Ribonucleoside uptake and metabolism were studied in mouse oocytes arrested at dictyate and metaphase II, with or without attached cumulus cells. Uptake of uridine and guanosine decreased after meiotic maturation, whereas that of adenosine and cytidine remained unaltered. Dictyate oocytes free of cumulus cells (denuded) phosphorylated all of the radiolabeled ribonucleosides. Little radiolabeled ribonucleoside-5'-triphosphate was found. This is in contrast to the early mouse embryo, which rapidly converts ribonucleosides to the 5'-triphosphate (Daentl and Epstein, "71; Clegg and Piko, "77).

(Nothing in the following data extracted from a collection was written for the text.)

Biotin biosynthesis in Brucella melitensis biotype 2 (strain ATCC 23457)

Class: Cofactor biosynthesis

Sub-pathway: biotin from 7,8-diaminononanoate
Step 1 of 2: ATP-dependent dethiobiotin synthetase BioD, gene bioD (BMEA_B0467), UniProt C0RL24, EC 6.3.3.3
  (7R,8S)-7,8-diammoniononanoate + CO2 + ATP = (4R,5S)-dethiobiotin + ADP + phosphate + 3 H(+) [RHEA:15805]
  Cofactors: Mg(2+)
  Location: Cytoplasm
  Function: Catalyzes a mechanistically unusual reaction, the ATP-dependent insertion of CO2 between the N7 and N8 nitrogen atoms of 7,8-diaminopelargonic acid (DAPA, also called 7,8-diammoniononanoate) to form a ureido ring.
  Evidence for the pathway: by sequence model
Step 2 of 2: Biotin synthase, gene bioB (BMEA_B0469), UniProt C0RL26, EC 2.8.1.6
  (4R,5S)-dethiobiotin + (sulfur carrier)-SH + 2 reduced [2Fe-2S]-[ferredoxin] + 2 S-adenosyl-L-methionine = (sulfur carrier)-H + biotin + 2 5'-deoxyadenosine + 2 L-methionine + 2 oxidized [2Fe-2S]-[ferredoxin] [RHEA:22060]
  Cofactors: [4Fe-4S] cluster, [2Fe-2S] cluster
  Function: Catalyzes the conversion of dethiobiotin (DTB) to biotin by the insertion of a sulfur atom into dethiobiotin via a radical-based mechanism.
  Evidence for the pathway: by sequence model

Following meiotic maturation, the major metabolite present when metaphase II oocytes were cultured with cytidine or uridine was the ribonucleoside, whereas the 5'-monophosphate was still the major species for oocyte cultured with guanosine or adenosine. Ribonucleoside uptake was increased and the distribution of phosphorylated metabolites was different for cumulus-enclosed dictyate oocytes compared to their denuded counterparts. This increase in uptake and alteration in metabolite distribution was not observed for cumulus-enclosed metaphase II oocytes. These results are discussed in terms of gap junction-mediated metabolic cooperatively between the cumulus cells and the fully grown oocyte and the possible role this type of cell-to-cell interaction may serve during oocyte growth.